[Available data]
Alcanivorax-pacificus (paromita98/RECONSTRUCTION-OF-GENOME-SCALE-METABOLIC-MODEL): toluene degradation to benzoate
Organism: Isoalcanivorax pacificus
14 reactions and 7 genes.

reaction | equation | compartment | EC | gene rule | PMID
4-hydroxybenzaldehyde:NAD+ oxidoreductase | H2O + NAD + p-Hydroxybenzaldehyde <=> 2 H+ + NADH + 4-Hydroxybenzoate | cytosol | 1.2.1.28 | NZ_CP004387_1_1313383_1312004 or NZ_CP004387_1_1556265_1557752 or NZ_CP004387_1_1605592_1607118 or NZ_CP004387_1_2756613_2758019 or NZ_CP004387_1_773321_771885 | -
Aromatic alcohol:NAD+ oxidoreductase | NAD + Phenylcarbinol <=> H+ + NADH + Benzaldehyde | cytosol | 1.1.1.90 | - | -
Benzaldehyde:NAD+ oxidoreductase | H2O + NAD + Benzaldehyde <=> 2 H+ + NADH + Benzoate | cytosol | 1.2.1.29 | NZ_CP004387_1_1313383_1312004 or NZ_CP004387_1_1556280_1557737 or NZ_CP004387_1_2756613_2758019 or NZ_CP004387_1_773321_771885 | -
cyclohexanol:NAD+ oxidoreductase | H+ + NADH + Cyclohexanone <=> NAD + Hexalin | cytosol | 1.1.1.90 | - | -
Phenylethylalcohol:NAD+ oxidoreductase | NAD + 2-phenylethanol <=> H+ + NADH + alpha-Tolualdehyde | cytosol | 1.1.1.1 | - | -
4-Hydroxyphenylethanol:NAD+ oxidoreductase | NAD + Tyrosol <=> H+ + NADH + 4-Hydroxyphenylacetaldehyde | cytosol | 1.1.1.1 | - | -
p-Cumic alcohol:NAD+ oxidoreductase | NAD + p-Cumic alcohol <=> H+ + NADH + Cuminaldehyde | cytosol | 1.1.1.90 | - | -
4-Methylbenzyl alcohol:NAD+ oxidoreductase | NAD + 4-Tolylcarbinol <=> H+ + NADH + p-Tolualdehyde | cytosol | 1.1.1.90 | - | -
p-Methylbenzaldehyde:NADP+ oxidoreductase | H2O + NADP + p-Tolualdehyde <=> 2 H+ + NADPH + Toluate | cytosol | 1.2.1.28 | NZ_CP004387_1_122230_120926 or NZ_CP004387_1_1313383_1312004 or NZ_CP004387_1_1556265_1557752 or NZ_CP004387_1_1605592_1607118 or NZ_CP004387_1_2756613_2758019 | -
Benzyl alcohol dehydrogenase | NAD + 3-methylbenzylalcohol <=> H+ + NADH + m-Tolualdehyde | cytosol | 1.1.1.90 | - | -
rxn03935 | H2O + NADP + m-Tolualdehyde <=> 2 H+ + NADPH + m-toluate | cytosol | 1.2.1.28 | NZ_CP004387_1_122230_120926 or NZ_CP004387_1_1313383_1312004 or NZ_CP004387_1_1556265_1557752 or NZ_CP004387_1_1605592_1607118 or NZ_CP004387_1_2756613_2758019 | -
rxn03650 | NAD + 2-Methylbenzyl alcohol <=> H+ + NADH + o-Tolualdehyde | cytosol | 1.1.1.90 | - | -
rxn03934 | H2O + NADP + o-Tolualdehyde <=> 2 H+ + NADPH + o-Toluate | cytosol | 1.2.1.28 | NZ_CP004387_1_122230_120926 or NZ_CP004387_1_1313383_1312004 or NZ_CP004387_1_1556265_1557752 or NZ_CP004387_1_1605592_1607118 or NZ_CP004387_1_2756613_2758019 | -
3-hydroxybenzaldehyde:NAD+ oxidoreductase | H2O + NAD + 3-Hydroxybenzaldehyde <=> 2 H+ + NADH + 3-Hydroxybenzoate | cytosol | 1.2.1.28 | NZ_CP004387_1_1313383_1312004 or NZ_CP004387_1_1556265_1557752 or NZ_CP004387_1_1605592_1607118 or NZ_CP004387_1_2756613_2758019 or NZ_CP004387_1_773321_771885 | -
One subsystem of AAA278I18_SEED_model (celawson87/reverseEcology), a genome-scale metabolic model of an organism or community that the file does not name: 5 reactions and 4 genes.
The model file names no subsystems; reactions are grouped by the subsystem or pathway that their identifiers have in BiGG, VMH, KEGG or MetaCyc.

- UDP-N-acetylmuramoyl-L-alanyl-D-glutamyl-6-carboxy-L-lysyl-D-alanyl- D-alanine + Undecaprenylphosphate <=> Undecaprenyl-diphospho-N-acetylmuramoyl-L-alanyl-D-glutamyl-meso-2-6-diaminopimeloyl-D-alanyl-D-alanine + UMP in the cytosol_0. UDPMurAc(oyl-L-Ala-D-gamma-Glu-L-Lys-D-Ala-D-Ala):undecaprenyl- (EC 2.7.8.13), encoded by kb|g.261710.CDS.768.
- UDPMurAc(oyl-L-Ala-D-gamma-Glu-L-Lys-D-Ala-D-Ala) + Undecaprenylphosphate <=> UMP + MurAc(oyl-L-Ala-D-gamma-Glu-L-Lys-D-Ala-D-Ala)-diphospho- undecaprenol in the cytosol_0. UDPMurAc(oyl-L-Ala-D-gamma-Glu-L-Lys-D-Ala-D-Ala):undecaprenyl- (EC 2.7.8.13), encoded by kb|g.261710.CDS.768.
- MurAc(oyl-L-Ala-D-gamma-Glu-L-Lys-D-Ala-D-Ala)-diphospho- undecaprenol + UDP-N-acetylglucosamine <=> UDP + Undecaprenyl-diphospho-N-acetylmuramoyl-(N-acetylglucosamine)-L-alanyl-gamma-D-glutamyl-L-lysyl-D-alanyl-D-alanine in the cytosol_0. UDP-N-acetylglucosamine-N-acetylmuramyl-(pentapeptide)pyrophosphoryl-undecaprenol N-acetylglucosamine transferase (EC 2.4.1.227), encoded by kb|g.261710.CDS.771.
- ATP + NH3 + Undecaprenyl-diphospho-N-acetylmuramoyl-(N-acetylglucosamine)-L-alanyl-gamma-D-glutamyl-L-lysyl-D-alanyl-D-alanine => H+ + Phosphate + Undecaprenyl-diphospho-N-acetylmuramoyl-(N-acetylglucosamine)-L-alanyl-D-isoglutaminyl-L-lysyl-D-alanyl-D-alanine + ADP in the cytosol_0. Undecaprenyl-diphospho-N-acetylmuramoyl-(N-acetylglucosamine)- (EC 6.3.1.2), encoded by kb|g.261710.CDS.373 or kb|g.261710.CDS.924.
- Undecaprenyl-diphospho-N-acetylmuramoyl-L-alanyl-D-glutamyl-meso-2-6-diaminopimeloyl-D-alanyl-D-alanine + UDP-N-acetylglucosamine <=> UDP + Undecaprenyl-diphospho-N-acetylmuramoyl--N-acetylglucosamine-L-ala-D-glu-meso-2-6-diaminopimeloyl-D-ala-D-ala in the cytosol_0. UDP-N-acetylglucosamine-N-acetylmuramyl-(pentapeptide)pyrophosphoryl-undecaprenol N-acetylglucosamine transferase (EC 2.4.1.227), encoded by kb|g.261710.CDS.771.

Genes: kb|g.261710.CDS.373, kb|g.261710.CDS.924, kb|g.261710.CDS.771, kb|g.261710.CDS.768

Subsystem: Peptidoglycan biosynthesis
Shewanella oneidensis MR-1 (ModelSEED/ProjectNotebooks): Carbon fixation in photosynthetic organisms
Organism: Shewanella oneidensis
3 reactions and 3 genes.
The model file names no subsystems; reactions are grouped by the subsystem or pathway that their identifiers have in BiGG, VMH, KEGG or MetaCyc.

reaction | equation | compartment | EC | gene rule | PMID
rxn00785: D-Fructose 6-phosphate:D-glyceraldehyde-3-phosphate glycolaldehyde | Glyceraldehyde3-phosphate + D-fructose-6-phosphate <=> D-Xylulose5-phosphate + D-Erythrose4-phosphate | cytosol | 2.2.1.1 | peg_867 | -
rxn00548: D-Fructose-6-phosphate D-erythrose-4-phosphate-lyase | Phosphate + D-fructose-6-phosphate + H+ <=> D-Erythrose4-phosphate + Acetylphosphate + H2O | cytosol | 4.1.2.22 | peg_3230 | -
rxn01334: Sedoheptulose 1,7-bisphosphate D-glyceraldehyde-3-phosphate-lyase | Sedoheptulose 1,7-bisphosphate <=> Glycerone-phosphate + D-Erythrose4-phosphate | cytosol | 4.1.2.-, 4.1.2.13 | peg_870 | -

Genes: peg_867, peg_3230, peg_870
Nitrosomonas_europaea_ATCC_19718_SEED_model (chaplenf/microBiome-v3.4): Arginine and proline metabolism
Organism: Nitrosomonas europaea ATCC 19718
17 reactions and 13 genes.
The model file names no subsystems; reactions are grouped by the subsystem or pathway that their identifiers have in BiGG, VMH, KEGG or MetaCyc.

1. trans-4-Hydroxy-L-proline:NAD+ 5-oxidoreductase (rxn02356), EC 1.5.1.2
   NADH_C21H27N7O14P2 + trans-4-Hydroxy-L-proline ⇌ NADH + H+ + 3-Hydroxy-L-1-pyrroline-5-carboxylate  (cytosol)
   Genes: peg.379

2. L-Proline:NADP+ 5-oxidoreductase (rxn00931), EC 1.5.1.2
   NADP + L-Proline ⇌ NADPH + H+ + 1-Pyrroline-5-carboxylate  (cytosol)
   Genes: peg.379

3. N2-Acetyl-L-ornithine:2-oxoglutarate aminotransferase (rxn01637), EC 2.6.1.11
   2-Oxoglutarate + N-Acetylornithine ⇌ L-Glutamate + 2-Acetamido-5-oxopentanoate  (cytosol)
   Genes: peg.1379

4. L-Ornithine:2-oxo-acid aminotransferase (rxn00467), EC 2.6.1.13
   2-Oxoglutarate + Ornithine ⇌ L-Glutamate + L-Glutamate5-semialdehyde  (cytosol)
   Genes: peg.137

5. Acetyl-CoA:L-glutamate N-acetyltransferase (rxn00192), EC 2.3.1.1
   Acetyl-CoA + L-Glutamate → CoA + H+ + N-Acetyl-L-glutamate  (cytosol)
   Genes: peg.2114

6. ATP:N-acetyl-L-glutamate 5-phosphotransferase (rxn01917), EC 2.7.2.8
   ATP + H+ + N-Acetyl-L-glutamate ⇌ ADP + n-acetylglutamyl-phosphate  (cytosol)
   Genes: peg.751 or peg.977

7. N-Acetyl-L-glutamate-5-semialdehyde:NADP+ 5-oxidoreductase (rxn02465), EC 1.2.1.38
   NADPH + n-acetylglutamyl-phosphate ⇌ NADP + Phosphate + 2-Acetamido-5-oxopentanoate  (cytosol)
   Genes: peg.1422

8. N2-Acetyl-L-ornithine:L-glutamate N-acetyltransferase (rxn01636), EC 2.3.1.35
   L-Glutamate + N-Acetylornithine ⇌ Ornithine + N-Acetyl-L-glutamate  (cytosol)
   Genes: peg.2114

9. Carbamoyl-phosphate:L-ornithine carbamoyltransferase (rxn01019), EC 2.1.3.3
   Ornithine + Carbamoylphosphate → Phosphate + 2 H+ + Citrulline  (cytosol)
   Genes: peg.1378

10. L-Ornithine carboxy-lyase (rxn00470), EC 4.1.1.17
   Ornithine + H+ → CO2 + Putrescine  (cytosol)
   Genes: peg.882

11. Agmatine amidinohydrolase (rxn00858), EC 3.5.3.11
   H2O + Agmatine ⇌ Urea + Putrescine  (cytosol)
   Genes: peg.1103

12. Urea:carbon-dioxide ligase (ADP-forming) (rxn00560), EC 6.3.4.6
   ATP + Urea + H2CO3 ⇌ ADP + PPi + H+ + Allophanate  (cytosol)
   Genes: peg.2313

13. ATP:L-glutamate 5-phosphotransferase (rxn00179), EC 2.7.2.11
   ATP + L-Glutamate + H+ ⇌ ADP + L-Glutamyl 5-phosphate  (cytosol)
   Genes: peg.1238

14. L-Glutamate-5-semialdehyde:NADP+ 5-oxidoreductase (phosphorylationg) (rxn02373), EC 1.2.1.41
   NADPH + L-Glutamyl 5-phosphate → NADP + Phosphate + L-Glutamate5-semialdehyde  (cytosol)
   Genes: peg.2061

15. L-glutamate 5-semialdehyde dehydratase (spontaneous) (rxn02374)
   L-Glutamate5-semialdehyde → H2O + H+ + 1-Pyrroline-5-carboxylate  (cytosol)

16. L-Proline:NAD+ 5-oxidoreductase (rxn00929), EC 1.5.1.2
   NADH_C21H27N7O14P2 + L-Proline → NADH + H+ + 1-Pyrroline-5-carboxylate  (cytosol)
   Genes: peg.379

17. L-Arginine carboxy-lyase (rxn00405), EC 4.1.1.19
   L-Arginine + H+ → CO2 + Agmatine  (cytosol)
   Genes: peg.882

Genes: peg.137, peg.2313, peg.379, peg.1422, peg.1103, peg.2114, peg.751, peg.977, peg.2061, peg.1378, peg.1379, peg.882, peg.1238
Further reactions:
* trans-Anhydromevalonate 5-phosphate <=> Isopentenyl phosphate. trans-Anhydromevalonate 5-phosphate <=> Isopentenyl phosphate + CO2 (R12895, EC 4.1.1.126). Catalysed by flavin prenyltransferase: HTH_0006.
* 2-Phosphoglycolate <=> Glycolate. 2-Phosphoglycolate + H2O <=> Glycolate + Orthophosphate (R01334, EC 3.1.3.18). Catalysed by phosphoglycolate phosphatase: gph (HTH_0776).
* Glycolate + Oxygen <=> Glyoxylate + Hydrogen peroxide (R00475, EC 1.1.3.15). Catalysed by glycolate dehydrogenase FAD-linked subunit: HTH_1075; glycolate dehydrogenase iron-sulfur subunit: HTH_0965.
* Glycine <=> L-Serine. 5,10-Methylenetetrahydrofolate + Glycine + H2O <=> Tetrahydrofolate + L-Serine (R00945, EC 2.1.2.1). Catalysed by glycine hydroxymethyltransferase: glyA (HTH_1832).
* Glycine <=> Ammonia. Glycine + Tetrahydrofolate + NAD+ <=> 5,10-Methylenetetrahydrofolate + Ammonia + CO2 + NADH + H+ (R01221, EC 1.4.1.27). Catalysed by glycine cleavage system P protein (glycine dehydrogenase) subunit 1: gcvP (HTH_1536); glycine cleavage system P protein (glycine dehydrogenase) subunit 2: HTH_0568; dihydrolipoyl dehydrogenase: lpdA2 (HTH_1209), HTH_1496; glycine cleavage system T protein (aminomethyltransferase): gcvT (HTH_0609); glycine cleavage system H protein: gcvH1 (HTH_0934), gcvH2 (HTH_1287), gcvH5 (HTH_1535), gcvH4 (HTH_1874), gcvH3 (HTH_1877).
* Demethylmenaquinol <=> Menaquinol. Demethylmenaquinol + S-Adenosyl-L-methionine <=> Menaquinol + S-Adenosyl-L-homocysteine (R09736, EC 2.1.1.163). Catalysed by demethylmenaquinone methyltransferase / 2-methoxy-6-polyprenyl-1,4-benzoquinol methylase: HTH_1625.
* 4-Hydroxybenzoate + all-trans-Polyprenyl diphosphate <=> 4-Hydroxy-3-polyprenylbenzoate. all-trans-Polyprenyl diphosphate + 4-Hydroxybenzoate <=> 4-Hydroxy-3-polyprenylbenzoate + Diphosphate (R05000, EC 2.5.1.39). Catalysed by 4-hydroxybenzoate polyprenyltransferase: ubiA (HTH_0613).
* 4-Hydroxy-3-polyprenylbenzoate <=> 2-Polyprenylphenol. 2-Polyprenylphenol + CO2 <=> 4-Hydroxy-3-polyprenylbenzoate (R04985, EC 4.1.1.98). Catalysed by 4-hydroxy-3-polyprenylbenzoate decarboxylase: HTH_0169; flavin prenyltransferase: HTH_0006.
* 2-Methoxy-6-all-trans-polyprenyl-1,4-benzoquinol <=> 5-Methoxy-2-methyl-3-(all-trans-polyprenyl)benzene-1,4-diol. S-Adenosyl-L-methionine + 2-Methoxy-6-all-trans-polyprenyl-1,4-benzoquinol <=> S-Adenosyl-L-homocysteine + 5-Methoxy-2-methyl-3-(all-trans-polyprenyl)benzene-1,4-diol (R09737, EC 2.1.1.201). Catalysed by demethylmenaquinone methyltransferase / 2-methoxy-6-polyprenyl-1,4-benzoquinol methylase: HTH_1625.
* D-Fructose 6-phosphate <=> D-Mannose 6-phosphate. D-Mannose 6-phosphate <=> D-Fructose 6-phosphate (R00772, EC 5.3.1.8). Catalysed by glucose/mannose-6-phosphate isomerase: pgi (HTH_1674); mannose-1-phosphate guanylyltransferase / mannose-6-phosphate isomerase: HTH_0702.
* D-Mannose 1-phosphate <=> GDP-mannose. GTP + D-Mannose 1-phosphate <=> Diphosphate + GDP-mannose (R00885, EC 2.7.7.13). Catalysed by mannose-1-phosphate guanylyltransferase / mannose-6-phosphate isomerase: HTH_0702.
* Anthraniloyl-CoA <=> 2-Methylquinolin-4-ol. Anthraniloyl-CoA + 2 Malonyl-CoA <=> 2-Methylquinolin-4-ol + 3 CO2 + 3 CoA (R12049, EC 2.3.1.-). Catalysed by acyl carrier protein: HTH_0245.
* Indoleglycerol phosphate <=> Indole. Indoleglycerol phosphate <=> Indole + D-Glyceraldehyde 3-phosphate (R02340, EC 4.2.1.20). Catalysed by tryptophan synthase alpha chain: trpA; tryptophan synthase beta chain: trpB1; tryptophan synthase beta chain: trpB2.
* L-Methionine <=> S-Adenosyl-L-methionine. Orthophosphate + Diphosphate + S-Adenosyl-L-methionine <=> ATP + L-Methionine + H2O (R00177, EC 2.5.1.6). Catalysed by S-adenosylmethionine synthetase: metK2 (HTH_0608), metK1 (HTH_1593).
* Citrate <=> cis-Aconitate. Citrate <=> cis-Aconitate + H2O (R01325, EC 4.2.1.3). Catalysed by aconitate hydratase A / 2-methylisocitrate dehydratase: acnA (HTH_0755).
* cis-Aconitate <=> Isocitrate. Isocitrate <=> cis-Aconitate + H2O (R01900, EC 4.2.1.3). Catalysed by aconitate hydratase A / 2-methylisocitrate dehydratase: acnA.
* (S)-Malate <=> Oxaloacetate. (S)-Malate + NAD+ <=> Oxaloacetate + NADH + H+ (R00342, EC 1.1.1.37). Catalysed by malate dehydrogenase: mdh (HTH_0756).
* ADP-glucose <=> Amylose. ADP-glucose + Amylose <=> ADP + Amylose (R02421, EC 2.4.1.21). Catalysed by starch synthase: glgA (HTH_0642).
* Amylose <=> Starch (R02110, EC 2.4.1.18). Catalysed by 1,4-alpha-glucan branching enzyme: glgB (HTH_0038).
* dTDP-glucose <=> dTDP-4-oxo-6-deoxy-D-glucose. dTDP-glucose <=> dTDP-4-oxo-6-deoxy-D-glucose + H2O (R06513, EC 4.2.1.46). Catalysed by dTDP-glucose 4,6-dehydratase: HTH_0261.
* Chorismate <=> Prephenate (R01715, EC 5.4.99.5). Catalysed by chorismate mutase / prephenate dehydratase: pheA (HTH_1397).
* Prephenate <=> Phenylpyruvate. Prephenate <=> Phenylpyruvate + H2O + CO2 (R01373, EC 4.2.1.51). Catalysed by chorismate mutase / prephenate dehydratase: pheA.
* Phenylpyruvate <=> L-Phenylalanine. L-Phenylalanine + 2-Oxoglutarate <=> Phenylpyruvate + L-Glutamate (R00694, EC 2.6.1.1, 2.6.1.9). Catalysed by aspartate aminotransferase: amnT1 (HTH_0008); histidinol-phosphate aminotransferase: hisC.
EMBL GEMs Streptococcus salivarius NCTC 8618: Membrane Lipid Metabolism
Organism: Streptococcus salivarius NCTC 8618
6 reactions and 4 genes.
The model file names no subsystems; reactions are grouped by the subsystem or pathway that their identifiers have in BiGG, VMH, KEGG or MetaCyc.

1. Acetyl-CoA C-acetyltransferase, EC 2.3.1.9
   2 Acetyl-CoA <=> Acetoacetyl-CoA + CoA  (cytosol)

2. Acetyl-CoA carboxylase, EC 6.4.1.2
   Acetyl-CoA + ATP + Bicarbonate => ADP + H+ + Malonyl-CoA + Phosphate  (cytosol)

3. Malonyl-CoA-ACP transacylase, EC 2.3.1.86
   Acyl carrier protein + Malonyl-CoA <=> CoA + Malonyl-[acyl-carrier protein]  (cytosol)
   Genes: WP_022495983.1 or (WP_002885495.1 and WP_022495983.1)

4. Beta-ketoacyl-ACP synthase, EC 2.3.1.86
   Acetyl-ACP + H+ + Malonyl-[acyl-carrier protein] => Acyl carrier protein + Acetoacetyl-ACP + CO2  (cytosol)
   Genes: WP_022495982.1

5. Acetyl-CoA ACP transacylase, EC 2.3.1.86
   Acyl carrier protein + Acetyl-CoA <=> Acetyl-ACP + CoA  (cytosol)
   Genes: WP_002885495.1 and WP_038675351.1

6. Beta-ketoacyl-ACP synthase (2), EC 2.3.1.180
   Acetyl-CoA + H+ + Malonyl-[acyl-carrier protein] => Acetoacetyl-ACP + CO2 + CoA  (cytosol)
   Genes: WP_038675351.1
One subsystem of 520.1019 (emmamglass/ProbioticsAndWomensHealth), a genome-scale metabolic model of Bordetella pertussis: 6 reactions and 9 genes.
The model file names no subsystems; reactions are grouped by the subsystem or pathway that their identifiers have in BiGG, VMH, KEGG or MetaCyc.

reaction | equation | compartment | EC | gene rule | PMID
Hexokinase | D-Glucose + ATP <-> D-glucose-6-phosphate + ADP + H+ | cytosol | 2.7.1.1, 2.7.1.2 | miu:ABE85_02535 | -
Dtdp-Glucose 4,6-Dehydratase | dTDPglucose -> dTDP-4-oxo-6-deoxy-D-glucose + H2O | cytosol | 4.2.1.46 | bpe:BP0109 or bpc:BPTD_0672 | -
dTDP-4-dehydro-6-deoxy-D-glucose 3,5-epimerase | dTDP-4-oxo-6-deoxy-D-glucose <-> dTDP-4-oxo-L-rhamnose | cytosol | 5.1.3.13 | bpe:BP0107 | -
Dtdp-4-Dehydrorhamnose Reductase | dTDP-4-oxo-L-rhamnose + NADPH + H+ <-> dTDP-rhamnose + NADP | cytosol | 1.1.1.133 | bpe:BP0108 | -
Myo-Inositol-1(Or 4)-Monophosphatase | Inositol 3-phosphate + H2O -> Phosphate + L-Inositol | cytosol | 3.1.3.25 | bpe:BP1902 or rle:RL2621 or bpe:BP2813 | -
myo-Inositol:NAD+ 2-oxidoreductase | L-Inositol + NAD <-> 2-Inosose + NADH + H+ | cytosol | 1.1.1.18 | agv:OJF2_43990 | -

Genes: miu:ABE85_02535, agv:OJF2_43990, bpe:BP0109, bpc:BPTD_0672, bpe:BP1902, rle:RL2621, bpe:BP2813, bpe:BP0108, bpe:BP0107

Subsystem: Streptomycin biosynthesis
[/Available data]
Exercise details: After locating the line with "4. L-Ornithine:2-oxo-acid aminotransferase" in the material above, return it and each line after it exactly, ending at the line with "7. N-Acetyl-L-glutamate-5-semialdehyde:NADP+ 5-oxidoreductase".

Result for this exercise:
4. L-Ornithine:2-oxo-acid aminotransferase (rxn00467), EC 2.6.1.13
   2-Oxoglutarate + Ornithine ⇌ L-Glutamate + L-Glutamate5-semialdehyde  (cytosol)
   Genes: peg.137

5. Acetyl-CoA:L-glutamate N-acetyltransferase (rxn00192), EC 2.3.1.1
   Acetyl-CoA + L-Glutamate → CoA + H+ + N-Acetyl-L-glutamate  (cytosol)
   Genes: peg.2114

6. ATP:N-acetyl-L-glutamate 5-phosphotransferase (rxn01917), EC 2.7.2.8
   ATP + H+ + N-Acetyl-L-glutamate ⇌ ADP + n-acetylglutamyl-phosphate  (cytosol)
   Genes: peg.751 or peg.977

7. N-Acetyl-L-glutamate-5-semialdehyde:NADP+ 5-oxidoreductase (rxn02465), EC 1.2.1.38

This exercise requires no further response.